The experts share why pegging is transforming relationships - and orgasms - for both men and women
It’s not a word you hear everyday but, if you hadn’t heard of pegging before the Met Gala, you have now (we’re looking at Cara Delevingne’s bold but amazing ‘Peg the Patriarchy’ vest, FYI).
Not sure what pegging is? In short, it’s a sex position that normally involves a cis woman wearing a strap on dildo to penetrate their partner’s anus, who is often (but not always) a cis man. While, of course, all genders and sexualities can have anal sex using a sex toy, the term pegging normally refers to anal penetration of a cis man by a cis woman.
Lovehoney stats reveal that 10% of women polled had pegged their partner, and one in ten said they’d like to try it. Sure, it’s pretty out there as far as sex positions go, but like bondage for beginners, jiggle balls or the Kamasutra sex position, it’s a good one to try if you’re looking to mix things up a little.
Get ready to sexually venture into unknown territory with your partner – just add lube and one of the best sex toys, and you’ll be an expert in no time.
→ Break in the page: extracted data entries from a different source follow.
Organism: Caenorhabditis elegans
Source: Alliance of Genome Resources disease annotations
Evidence codes: IEA electronic annotation; IMP mutant phenotype

Associated genes (92):
- gpx-5 (Glutathione peroxidase): marker via orthology, IEA based on GPX6 (Hsa)
- gln-3 (Glutamine synthetase;glutamine synthetase): implicated via orthology, IEA based on GLUL (Hsa)
- vdac-1 (putative voltage-dependent anion-selective channel): implicated via orthology, IEA based on porin (Dme)
- trak-1 (HAP1 N-terminal domain-containing protein): implicated via orthology, IEA based on HAP1 (Hsa), Hap1 (Mmu); IEA based on HAP1 (Hsa)
- glt-3 (Putative sodium-dependent excitatory amino acid transporter glt-3): marker via orthology, IEA based on SLC1A2 (Hsa)
- sdpn-1 (SH3 domain-containing protein): implicated, IMP (ok1667) PMID:27630264
- dhhc-14 (Palmitoyltransferase): implicated via orthology, IEA based on Zdhhc13 (Mmu), Zdhhc17 (Mmu)
- gpx-4 (Glutathione peroxidase): marker via orthology, IEA based on GPX6 (Hsa)
- ced-3 (Cell death protein 3 subunit p17): marker via orthology, IEA based on CASP3 (Hsa), CASP8 (Hsa)
- gln-1 (glutamine synthetase): implicated via orthology, IEA based on GLUL (Hsa)
- met-2 (Histone-lysine N-methyltransferase met-2): marker via orthology, IEA based on SETDB1 (Hsa)
- toca-2 (Transducer of Cdc42-dependent actin assembly protein 2 homolog): marker via orthology, IEA based on TRIP10 (Hsa)
- sir-2.1 (NAD-dependent protein deacetylase sir-2.1): marker via orthology, IEA based on SIRT1 (Hsa)
- gln-5 (glutamine synthetase): implicated via orthology, IEA based on GLUL (Hsa)
- rbr-2 (Lysine-specific demethylase rbr-2): marker via orthology, IEA based on KDM5C (Hsa)
- glt-7 (Amino acid transporter): marker via orthology, IEA based on SLC1A2 (Hsa)
- tbp-1 (TATA-box-binding protein): marker via orthology, IEA based on TBP (Hsa)
- dop-1 (Dopamine receptor 1): marker via orthology, IEA based on Drd1 (Rno)
- cey-3 (CSD domain-containing protein): implicated, IMP PMID:34172445
- rrsr-1 (Ribosome biogenesis regulatory protein homolog): implicated via orthology, IEA based on RRS1 (Sce)
- itr-1 (Inositol 1,4,5-trisphosphate receptor itr-1): marker via orthology, IEA based on Itpr1 (Rno)
- pbs-1 (Proteasome subunit beta): marker via orthology, IEA based on PSMB9 (Hsa)
- ctl-2 (Peroxisomal catalase 1): marker via orthology, IEA based on Cat (Rno)
- fkh-7 (Fork-head domain-containing protein): marker via orthology, IEA based on FOXP1 (Hsa)
- glr-1 (Glutamate receptor 1): implicated via orthology, IEA based on GRIK2 (Hsa)
- clp-3 (Calpain catalytic domain-containing protein): implicated via orthology, IEA based on CalpA (Dme)
- rsp-2 (putative splicing factor, arginine/serine-rich 2): marker via orthology, IEA based on SRSF6 (Hsa)
- atf-7 (Transcription factor atf-7): marker via orthology, IEA based on ATF2 (Hsa)
- hsf-1 (Heat shock transcription factor hsf-1): implicated via orthology, IEA based on HSF1 (Hsa)
- nab-1 (Neurabin-1): marker via orthology, IEA based on PPP1R9A (Hsa)
- ace-1 (Acetylcholinesterase 1): marker via orthology, IEA based on ACHE (Hsa), BCHE (Hsa)
- gss-1 (Glutathione synthetase): implicated via orthology, IEA based on GSH2 (Sce)
- cey-2 (CSD domain-containing protein): implicated, IMP PMID:34172445
- npr-6 (G-protein coupled receptors family 1 profile domain-containing protein): implicated via orthology, IEA based on NPY2R (Hsa)
- unc-17 (Vesicular acetylcholine transporter unc-17): marker via orthology, IEA based on SLC18A3 (Hsa)
- cyc-2.1 (Cytochrome c 2.1): marker via orthology, IEA based on CYCS (Hsa)
- hsp-110 (Heat shock protein 110): implicated via orthology, IEA based on HSPA4L (Hsa), Hsp110 (Dme)
- gsr-1 (Glutathione reductase, mitochondrial): marker via orthology, IEA based on Gsr (Rno)
- clp-4 (Calpain clp-4): implicated via orthology, IEA based on CalpA (Dme)
- ctl-1 (Catalase-2): marker via orthology, IEA based on Cat (Rno)
- hmg-5 (HMG box-containing protein 5): implicated via orthology, IEA based on TFAM (Hsa)
- parp-1 (Poly): marker via orthology, IEA based on PARP1 (Hsa)
- glt-5 (Amino acid transporter): marker via orthology, IEA based on SLC1A2 (Hsa)
- htt-1 (HunTingTin gene family member;Serine/threonine-protein kinase TOR): implicated via orthology, IEA based on HTT (Hsa), Htt (Mmu), Htt (Rno), htt (Dme), htt (Dre); IEA based on HTT (Hsa) | marker via orthology, IEA based on HTT (Hsa)
- sin-3 (Paired amphipathic helix protein sin-3): marker via orthology, IEA based on SIN3A (Hsa)
- gta-1 (putative 4-aminobutyrate aminotransferase, mitochondrial): implicated via orthology, IEA based on ABAT (Hsa), Abat (Rno)
- fkb-1 (peptidylprolyl isomerase): implicated via orthology, IEA based on FPR2 (Sce)
- csp-3 (Non-catalytic caspase homolog csp-3): marker via orthology, IEA based on CASP8 (Hsa)
- clp-6 (Calpain catalytic domain-containing protein): implicated via orthology, IEA based on CalpA (Dme)
- sknr-1 (BZIP domain-containing protein): marker via orthology, IEA based on Nfe2l2 (Rno)
- dhhc-13 (Palmitoyltransferase): implicated via orthology, IEA based on Zdhhc13 (Mmu), Zdhhc17 (Mmu)
- cest-2.3 (Carboxylesterase type B domain-containing protein): marker via orthology, IEA based on ACHE (Hsa)
- Y38E10A.8 (Protein kinase domain-containing protein): implicated via orthology, IEA based on EIF2AK2 (Hsa)
- gln-2 (putative glutamine synthetase): implicated via orthology, IEA based on GLUL (Hsa)
- K03B8.6 (uncharacterized protein): marker via orthology, IEA based on Mmp9 (Rno)
- nsy-1 (Mitogen-activated protein kinase kinase kinase nsy-1;mitogen-activated protein kinase kinase kinase): implicated via orthology, IEA based on MAP3K5 (Hsa)
- glt-1 (Excitatory amino acid transporter): marker via orthology, IEA based on SLC1A2 (Hsa)
- ace-4 (Carboxylic ester hydrolase): marker via orthology, IEA based on ACHE (Hsa)
- clp-7 (Calpain catalytic domain-containing protein): implicated via orthology, IEA based on CalpA (Dme)
- atg-18 (Autophagy-related protein 18): implicated, IMP PMID:17172799
- fzo-1 (Transmembrane GTPase fzo-1): implicated via orthology, IEA based on Marf (Dme)
- aak-2 (5'-AMP-activated protein kinase catalytic subunit alpha-2): implicated via orthology, IEA based on PRKAA1 (Hsa)
- ctl-3 (Catalase): marker via orthology, IEA based on Cat (Rno)
- git-1 (Arf-GAP domain-containing protein): marker via orthology, IEA based on GIT1 (Hsa)
- zmp-3 (Matrix metalloproteinase-C): marker via orthology, IEA based on Mmp9 (Rno)
- nmr-2 (Ionotropic glutamate receptor C-terminal domain-containing protein;PBPe domain-containing protein): implicated via orthology, IEA based on GRIN2A (Hsa), GRIN2B (Hsa)
- clp-1 (Calpain clp-1): implicated via orthology, IEA based on CalpA (Dme)
- dnj-1 (DnaJ homolog subfamily B member 1): implicated via orthology, IEA based on HLJ1 (Sce)
- haao-1 (3-hydroxyanthranilate 3,4-dioxygenase): implicated via orthology, IEA based on Haao (Rno)
- pdr-1 (E3 ubiquitin-protein ligase parkin;RBR-type E3 ubiquitin transferase;Ubiquitin-like domain-containing protein): implicated via orthology, IEA based on park (Dme)
- Y73B3B.1 (Calponin-homology (CH) domain-containing protein): implicated via orthology, IEA based on SAC6 (Sce)
- cbp-1 (Protein cbp-1): marker via orthology, IEA based on CREBBP (Hsa)
- toca-1 (Transducer of Cdc42-dependent actin assembly protein 1 homolog): marker via orthology, IEA based on TRIP10 (Hsa)
- rsp-1 (putative splicing factor, arginine/serine-rich 1): marker via orthology, IEA based on SRSF6 (Hsa)
- dnj-26 (J domain-containing protein): implicated via orthology, IEA based on HLJ1 (Sce)
- gln-6 (glutamine synthetase): implicated via orthology, IEA based on GLUL (Hsa)
- cri-2 (Putative metalloproteinase inhibitor tag-225): marker via orthology, IEA based on TIMP2 (Hsa)
- cyc-2.2 (putative cytochrome c 2.2): marker via orthology, IEA based on CYCS (Hsa)
- gei-8 (Nuclear receptor corepressor 1): marker via orthology, IEA based on NCOR1 (Hsa)
- dnj-13 (DnaJ homolog subfamily B member 13): implicated via orthology, IEA based on DNAJB1 (Hsa), DnaJ-1 (Dme)
- plst-1 (Calponin-homology (CH) domain-containing protein): implicated via orthology, IEA based on SAC6 (Sce)
- gpx-3 (Glutathione peroxidase 3): marker via orthology, IEA based on GPX1 (Hsa), GPX6 (Hsa)
- zmp-2 (Matrix metalloproteinase-B): marker via orthology, IEA based on Mmp9 (Rno)
- aak-1 (5'-AMP-activated protein kinase catalytic subunit alpha-1): implicated via orthology, IEA based on PRKAA1 (Hsa)
- hsp-1 (Heat shock protein hsp-1): implicated via orthology, IEA based on Hsc70-4 (Dme)
- skn-1 (BZIP domain-containing protein;Protein skinhead-1): marker via orthology, IEA based on Nfe2l2 (Rno)
- lin-1 (ETS domain-containing protein): marker via orthology, IEA based on ELK1 (Hsa)
- ced-9 (Apoptosis regulator ced-9): marker via orthology, IEA based on Bcl2 (Rno)
- timp-1 (NTR domain-containing protein): marker via orthology, IEA based on TIMP2 (Hsa)
- glt-6 (Putative sodium-dependent excitatory amino acid transporter glt-6): marker via orthology, IEA based on SLC1A2 (Hsa)
- ace-3 (Carboxylic ester hydrolase): marker via orthology, IEA based on ACHE (Hsa)
- ace-2 (Carboxylic ester hydrolase): marker via orthology, IEA based on BCHE (Hsa)

Disease: Huntington's disease
A neurodegenerative disease that has material basis in autosomal dominant inheritance and is characterized by unwanted choreatic movements, behavioral and psychiatric disturbances and dementia and has material basis in expansion of CAG triplet repeats (glutamine) resulting in neuron degeneration affecting muscle coordination, cognitive abilities.
Identifier: DOID:12858
Synonyms: HD; Huntington's chorea; Huntington chorea; Huntington Chronic Progressive Hereditary Chorea; Huntington disease; juvenile Huntington disease
Parent terms: is a choreatic disease; is a dementia; is a cognitive disorder; is a basal ganglia disease; is a Nervous System Heredodegenerative Disorders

What is pegging? A history
According to sex therapist and author of She Comes First Ian Kerner, PhD, pegging is a term that was first coined by sex columnist Dan Savage.
In other words and as above, pegging stereotypically refers to a cis man being penetrated anally by a cis woman wearing a strap-on dildo.
NB and as above: although the term tends to be used in a heterosexual context, pegging can be enjoyed by all genders and sexualities.
So, how common is pegging, and what’s the percentage of couples who peg?
The same Lovehoney stats as above revealed that, while 10% of women had pegged their partner, 45% of couples said they didn’t know what it meant.
They also reported it’s clearly a move that’s on the rise among heterosexual couples in the UK, with sales of strap-ons up by nearly 200% last year. Shop our pick of the best dildos at our best sex toys for couples shopping listicle, or, if you’d rather opt for a planet-friendly option, head to our eco-friendly sex toys page.
How did pegging become popular?
In the same way that Ann Summers attributed the turn-of-the-century buzz in vibrators to the appearance of the Rampant Rabbit on a 1998 episode of Sex And The City (and Fifty Shades Of Grey led to a spike in spanking, jiggle balls and bondage), popular culture has helped put this sex move on the kinky map.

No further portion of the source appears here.